Mid-infrared has been one of the least-developed wavelength regimes, however. It is a difficult range due to certain physical limitations, and hence both optical sources and detectors that can operate at these wavelengths are very difficult to achieve. Progress has been made in this regard in the past decade or so and decent quantum-cascade lasers and uncooled photodetectors have been developed.
Another key photonic device for system applications is optical modulators and that is what CREOL researchers have demonstrated for the first time. Optical modulators are, in essence, light switches needed to turn light off and on in order to transmit data in a communication link at very high speeds.
Standard waveguide and modulator platforms developed for shorter wavelengths do not work properly at mid-infrared wavelengths for a variety of reasons. To achieve mid-infrared optical modulators, Chiles bonded a thin film (220 nanometers thick) of silicon to a lithium niobate wafer by a novel technique. Lithium niobate is an exotic compound of niobium, lithium and oxygen and has a strong electro-optic effect useful for ultrafast modulators. The silicon-on-lithium-niobate (SiLN) was then used as a platform to fabricate optical waveguides and modulators at CREOL’s nanofabrication facility, an advanced UCF multiuser laboratory equipped with state-of-the-art tools such as electron-beam lithography. The fabricated modulators were then characterized by pumping light in and out of the photonic chips at the mid-infrared wavelength of 3.39 micrometers showing satisfactory performances.
The work is funded under the Office of Naval Research Young Investigator Program and the National Science Foundation CAREER Program.
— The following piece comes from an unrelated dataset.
Column: pone.0262378.s009.xlsx-50_nM_ful_up-MCF7
Caption: RNA-seq differential expression data for MCF7, T47D, and ZR751 cells treated with CPI-1612, Fulvestrant, or combination.Source data for S3A Fig.(XLSX)  Click here for additional data file
Genes (992): AASDH, AASS, ABCB1, ABCC6, ABHD3, ACTRT3, ADAMTS15, ADAP2, ADPRH, AHNAK2, AKAP5, ALDH8A1, ALG10B, ALS2, AMACR, AMIGO3, ANKAR, ANKDD1A, ANKHD1-EIF4EBP3, ANKRA2, ANKRD42, ANO2, AP3B2, AP5S1, APBB1, APC, ARG2, ARHGAP26, ARHGAP44, ARID3B, ARK2N, ARL13B, ARL4D, ARL6, ARMCX1, ARMCX2, AS3MT, ASAH2B, ASB8, ASF1B, ASNS, ASPG, ASPHD2, ASPM, ATAD2, ATG14, ATG2A, ATG4A, ATOH7, ATP10D, ATP1A3, ATP1B2, ATP6V1B2, AZIN2, B3GAT2, B3GLCT, B3GNT4, B4GALT6, BAIAP3, BATF2, BBS10, BBS12, BBS5, BBS7, BBS9, BCORL1, BET1, BEX2, BEX4, BEX5, BIN2, BIRC2, BPGM, BRIP1, BSN, BTBD10, BTG3, BTN2A1, BTN2A2, BTN3A1, C12orf60, C18orf54, C1GALT1C1L, C1QL4, C1orf115, C1orf56, C3orf80, C8orf76, C9orf72, CACNA1G, CACNA2D2, CAGE1, CALCRL, CAMK1, CAND2, CAPRIN2, CASP8AP2, CASQ2, CCBE1, CCDC117, CCDC121, CCDC126, CCDC136, CCDC15, CCDC150, CCDC163, CCDC171, CCDC28A, CCDC69, CCDC71L, CCDC82, CCDC88A, CCDC97, CCNDBP1, CCNE2, CCP110, CD72, CD83, CDADC1, CDC14B, CDC5L, CDC6, CDH15, CDIN1, CDK5R2, CDKL3, CDKL5, CDKN2D, CDRT4, CEP128, CEP19, CEP44, CEP57L1, CEP89, CEP97, CES3, CFAP184, CFAP20, CFAP210, CFAP263, CFAP69, CFL2, CGAS, CGRRF1, CHCHD7, CHIC2, CHM, CHRM3, CHRNB1, CHST10, CHUK, CIRSR, CKAP2, CKAP2L, CLCN4, CLDN12, CLDND1, CLEC18B, CLGN, CLIP2, CLSPN, CLTCL1, CMTM3, CNNM2, CNTNAP2, COMMD2, COQ10A, COQ10B, CPEB4, CPM, CPOX, CRADD, CREBRF, CRYBG3, CRYZL2P-SEC16B, CSGALNACT2, CSNK1G1, CSRNP2, CSRP2, CTH, CTSO, CWC22, CWF19L2, CXADR, CYLD, CYP2C8, CYP2U1, CYTH3, DCHS2, DCLRE1A, DCLRE1B, DCP1A, DDN, DDX59, DENND2C, DENND3, DEPDC7, DHDH, DHFR2, DISP1, DIXDC1, DLK2, DLL4, DMBX1, DMRT2, DNAAF11, DNAAF4, DNAJB4, DNAJB5, DNAJC24, DNAJC6, DNAL4, DOLPP1, DPF1, DPF3, DPYSL2, DPYSL3, DPYSL4, DQX1, DRP2, DSE, DSEL, DSN1, DTL, DTWD1, DTWD2, DTX2, DUSP18, DUSP19, DUX4, DYNC2LI1, DYRK3, DZANK1, DZIP1L, E2F7, EAF2, EBF3, EFCAB6, EFCAB7, EFNB1, EGR1, EHD2, EHD3, EHHADH, EID2B, EIF5A2, ELFN1, ELL2, ELMOD3, ELOVL3, ELOVL4, ELOVL7, EMILIN2, ENOX2, ENPP4, ENTPD7, EOGT, EOMES, EPC1, EPDR1, ERCC6, ERCC6L, ERMARD, ERO1B, ESAM, ESCO2, ETFDH, ETV5, EVA1B, EXO1, EXO5, EXOG, EXOSC9, EXT1, EXTL3, FA2H, FAAP24, FAM111B, FAM117A, FAM124A, FAM13A, FAM161B, FAM184A, FAM220A, FAM221A, FAM222A, FAM229B, FAM241B, FAM78A, FAM78B, FBF1, FBN1, FBXL3, FBXO3, FBXO33, FBXO38, FBXO43, FBXO48, FBXO6, FCGR1A, FEZF1, FGD1, FIGNL1, FKBP1B, FLT4, FNIP2, FOXD3, FOXI3, FOXO1, FPGT, FRMD5, FRS3, FSCN1, FYN, FZD9, GALC, GARRE1, GAS2, GBX2, GCA, GCNT1, GCNT3, GDPD1, GFI1, GFPT2, GGACT, GGN, GIT2, GJA3, GLB1L, GLDC, GLIPR2, GLRX, GLYAT, GMCL1, GNE, GOLGA6A, GOLGA8N, GOLGA8R, GPAM, GPATCH11, GPR176, GPRASP2, GPRASP3, GPX8, GRAMD1C, GRIK4, GRK5, GRM2, GSTM2, GTF2B, GTF3C3, GUCA1B, H3C14, H4C14, HAL, HAP1, HAS3, HAUS3, HBEGF, HELQ, HELZ2, HEXIM1, HEYL, HHAT, HOXA11, HOXA13, HOXA5, HOXA6, HOXA7, HOXB13, HOXD1, HPF1, HRH2, HSD17B11, HSF2, HSPA12A, HSPA13, HSPA2, HUS1, HYCC1, HYCC2, IFI27L1, IFIT5, IFT172, IFT56, IFT70A, IFTAP, IL11RA, IL16, IL17RD, IL18, ILDR2, IMMP1L, IMPA1, ING3, INPP1, INPP5E, INTS15, INTU, IQCC, IRAK2, IRF7, ISL2, IZUMO4, JUN, KATNAL1, KATNAL2, KBTBD11, KCNB1, KCNG1, KCNK13, KCNK9, KCNN2, KCNQ2, KCTD14, KCTD16, KCTD7, KDM5A, KHDRBS3, KIAA1586, KIF15, KIF17, KIF21B, KIF3A, KIF5A, KIF5C, KIFAP3, KIZ, KLF15, KLF2, KLF8, KLHL15, KLHL20, KLHL7, KPNA5, KRABD5, L3MBTL3, LANCL1, LCA5, LCLAT1, LEPR, LIG4, LIN52, LIPJ, LIPT2, LIX1L, LMBRD2, LMTK2, LNPK, LRAT, LRCH3, LRGUK, LRIF1, LRP12, LRRC3, LRRC37B, LRRC49, LRRC57, LRRC8C, LRRIQ1, LRRIQ3, LSM11, LTBP2, LVRN, LYRM9, LYSMD1, LYSMD3, LYSMD4, LYST, LZTS3, MAGED4B, MAGEE1, MAGEH1, MAN1C1, MANEA, MAP1A, MAP2, MAP2K6, MAP6, MAP9, MAPKBP1, MAPRE2, MATCAP2, MCF2L2, MDH1B, MED23, MED30, MEIS1, MIER3, MINPP1, MIS18A, MITF, MKRN2OS, MKS1, MNS1, MOB1B, MOCS1, MORN2, MORN4, MOSPD1, MOSPD2, MSANTD3-TMEFF1, MSRB3, MSX1, MTBP, MTRF1, MTX3, MUC15, MUC4, MYEF2, MYO7A, MYRF, NAP1L2, NAP1L3, NAP1L5, NDE1, NEDD1, NEK10, NEU3, NGFR, NKD1, NKX2-8, NKX3-1, NKX3-2, NME5, NMNAT2, NMNAT3, NOTUM, NPHP1, NR3C2, NR4A2, NR4A3, NRDE2, NSL1, NSMCE3, NT5C1B, NUDT17, NXF1, NXN, NYAP1, OCRL, OGDHL, ONECUT1, OPTN, OR2B6, OSCP1, OTUB2, OTUD3, P3H1, PABIR1, PACC1, PAG1, PAPLN, PAQR3, PARP11, PCDH15, PCDHA1, PCDHA5, PCDHA7, PCDHA8, PCDHB10, PCDHB13, PCDHB14, PCDHB5, PCDHB7, PCDHB9, PCDHGA10, PCDHGA11, PCDHGA12, PCDHGA4, PCDHGA7, PCDHGA9, PCDHGB1, PCDHGB2, PCDHGB3, PCDHGB5, PCDHGB6, PCDHGB7, PCLO, PCNX4, PCP4L1, PCTP, PDE11A, PDE6D, PDGFRB, PEG10, PELI1, PGBD1, PHF20L1, PIGH, PIK3R5, PITX2, PJA1, PKN3, PLAC1, PLAG1, PLAGL1, PLCG2, PLCL1, PLEKHM1, PLEKHM3, PLEKHO2, PLPPR5, PNPLA8, POC1B-GALNT4, POGLUT2, POLB, POM121C, POMGNT2, POMK, POPDC1, POU3F1, POU3F2, POU4F3, POU5F1, PPARD, PPFIA4, PPM1E, PPP2R5B, PRELID2, PRIMA1, PRKACB, PRUNE1, PSTK, PTCH2, PTPDC1, PUS3, PYGO1, QNG1, R3HCC1, RAB11FIP2, RAB23, RAB2B, RAB32, RAB3A, RAB6B, RAB8B, RAB9B, RABGGTA, RAET1G, RAPGEF2, RASSF5, RBM11, RBM14, RBM14-RBM4, RBM22, RBM23, RCAN1, RCBTB1, RCBTB2, RDH12, RECK, REEP2, RFLNA, RGCC, RGL1, RGMA, RGS2, RGS9, RHEBL1, RIBC2, RIC8B, RIMOC1, RIN3, RIT1, RLN1, RMDN2, RND1, RNF182, RNF19B, RNF6, RNFT1, RNFT2, RO60, ROPN1L, RORA, RP2, RSPH4A, RTL5, RTTN, RWDD3, SAAL1, SACS, SAGE1, SALL2, SAMD15, SAMD8, SAMD9, SAMTOR, SAXO6, SCAI, SCAND3, SCML2, SCN8A, SDE2, SDHAF4, SEC22A, SEMA3G, SEMA4F, SEMA6C, SERPINB9, SERPINI1, SERTAD1, SESN3, SFTPB, SGCB, SGSM1, SGTB, SH2B3, SHLD1, SHOX2, SHROOM1, SIRT4, SKA1, SKP2, SLAIN1, SLC12A6, SLC13A4, SLC18A2, SLC22A15, SLC22A16, SLC22A17, SLC23A2, SLC25A4, SLC25A42, SLC30A3, SLC30A4, SLC31A2, SLC35A5, SLC36A1, SLC37A2, SLC37A3, SLC45A4, SLC49A4, SLC60A2, SLC67A2, SLC8A3, SLC8B1, SMC1B, SMG8, SMIM3, SMPD1, SNAPC1, SNIP1, SNN, SNX10, SNX18, SOAT1, SORBS1, SP110, SP9, SPACA9, SPATA31H1, SPATA7, SPC25, SPEF2, SPINDOC, SPON2, SPRTN, SPRY3, SPRY4, SPSB4, SPTBN4, SPTY2D1, SSUH2, ST3GAL2, ST3GAL3, ST8SIA5, STAC2, STAMBPL1, STARD5, STAT2, STIMATE, STIMATE-MUSTN1, STK17A, STOML1, STOX1, STPG1, STRIP2, STX11, STX1B, STXBP4, STXBP6, SUFU, SYN1, SYNM, SYP, SYT11, TAL2, TANGO6, TARS3, TATDN3, TBC1D19, TBC1D2, TBC1D22B, TBC1D31, TBPL1, TBX5, TCAF1, TCF19, TCN2, TCTN2, TENM1, TERF2IP, TES, TGM1, THAP1, THAP10, THEMIS2, THUMPD1, TIGD2, TIGD3, TIPE3, TLCD4-RWDD3, TLE4, TLL2, TMCC2, TMED7-TICAM2, TMED8, TMEM128, TMEM132B, TMEM144, TMEM151A, TMEM158, TMEM169, TMEM17, TMEM170B, TMEM171, TMEM179, TMEM182, TMEM184C, TMEM209, TMEM237, TMEM25, TMEM263, TMEM39A, TMEM47, TMEM67, TMEM81, TMOD2, TMPRSS5, TMT1B, TNFAIP3, TNFRSF11A, TPST1, TPST2, TRA2A, TRAF1, TRAF6, TRAM1L1, TRANK1, TRIM21, TRIM23, TRIM36, TRIM68, TRIM72, TRIM9, TRPV4, TSNAXIP1, TSPAN33, TTBK2, TTC33, TTC5, TTPA, TTPAL, TUB, TUBB2A, TUBB3, TUBB4A, TULP3, UBLCP1, UCP1, ULBP1, ULBP2, ULBP3, UNC13C, USB1, USH1C, USP30, VAMP4, VASH1, VWA5B2, VWF, WDCP, WDR17, WDR47, WDR91, WRAP53, XRRA1, YIPF4, YOD1, YPEL2, ZBED8, ZBTB38, ZBTB41, ZBTB8B, ZC3H6, ZC3HC1, ZCCHC24, ZCCHC4, ZDHHC11B, ZDHHC13, ZEB1, ZFAND4, ZFAT, ZFP14, ZFYVE1, ZIC3, ZKSCAN4, ZKSCAN5, ZKSCAN8, ZNF10, ZNF100, ZNF107, ZNF112, ZNF18, ZNF180, ZNF182, ZNF211, ZNF222, ZNF225, ZNF227, ZNF23, ZNF230, ZNF234, ZNF235, ZNF273, ZNF280A, ZNF280B, ZNF281, ZNF287, ZNF319, ZNF322, ZNF346, ZNF354C, ZNF382, ZNF391, ZNF404, ZNF417, ZNF419, ZNF420, ZNF430, ZNF432, ZNF445, ZNF449, ZNF45, ZNF461, ZNF483, ZNF484, ZNF491, ZNF510, ZNF527, ZNF530, ZNF540, ZNF543, ZNF559, ZNF568, ZNF569, ZNF570, ZNF585B, ZNF611, ZNF613, ZNF614, ZNF615, ZNF620, ZNF644, ZNF658, ZNF678, ZNF680, ZNF681, ZNF697, ZNF709, ZNF713, ZNF714, ZNF718, ZNF730, ZNF736, ZNF737, ZNF772, ZNF774, ZNF776, ZNF790, ZNF821, ZNF829, ZNF852, ZNF91, ZRANB1, ZSCAN12, ZSCAN20, ZSCAN26, ZYG11B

“One of the best things about our research group is our willingness to keep pushing the boundaries in photonics,” Chiles said. “It’s a lot of work to create a new photonic platform. We could have settled with the conventional material platforms already available, but they still had many unsolved problems and missing features. The SiLN platform enables new mid-infrared devices that were not practical to make before. The whole project took place at CREOL – the concept, design, fabrication and measurement, and the result is a testament to the excellent facilities we have available.”
Chiles holds a UCF Trustees Doctoral Fellowship and won the IEEE Photonics Society 2014 Summer Topical Meeting student paper award on related research.
“We had previously demonstrated the first lithium-niobate thin films on silicon wafers to drastically improve the performance of modulators in the near- and short-infrared regimes,” Fathpour said. “What Jeff has brilliantly done is to flip the argument over and put silicon thin films on lithium-niobate wafers. It is probably not the only way to get modulators in the mid-infrared, but this approach has several advantages including the possibility of doing nonlinear optics on the same chip and taking advantage of the strong electro-optic effect in lithium niobate yet achieving very compact devices”.
The researchers are doing additional work to characterize the devices at higher speeds. The challenge is the availability of high-speed photodetectors in the mid-infrared. They also would like to investigate the nonlinear optical properties of the demonstrated waveguide platform for attaining light at wavelengths other than the input of the laser source, a phenomenon known as wavelength conversion.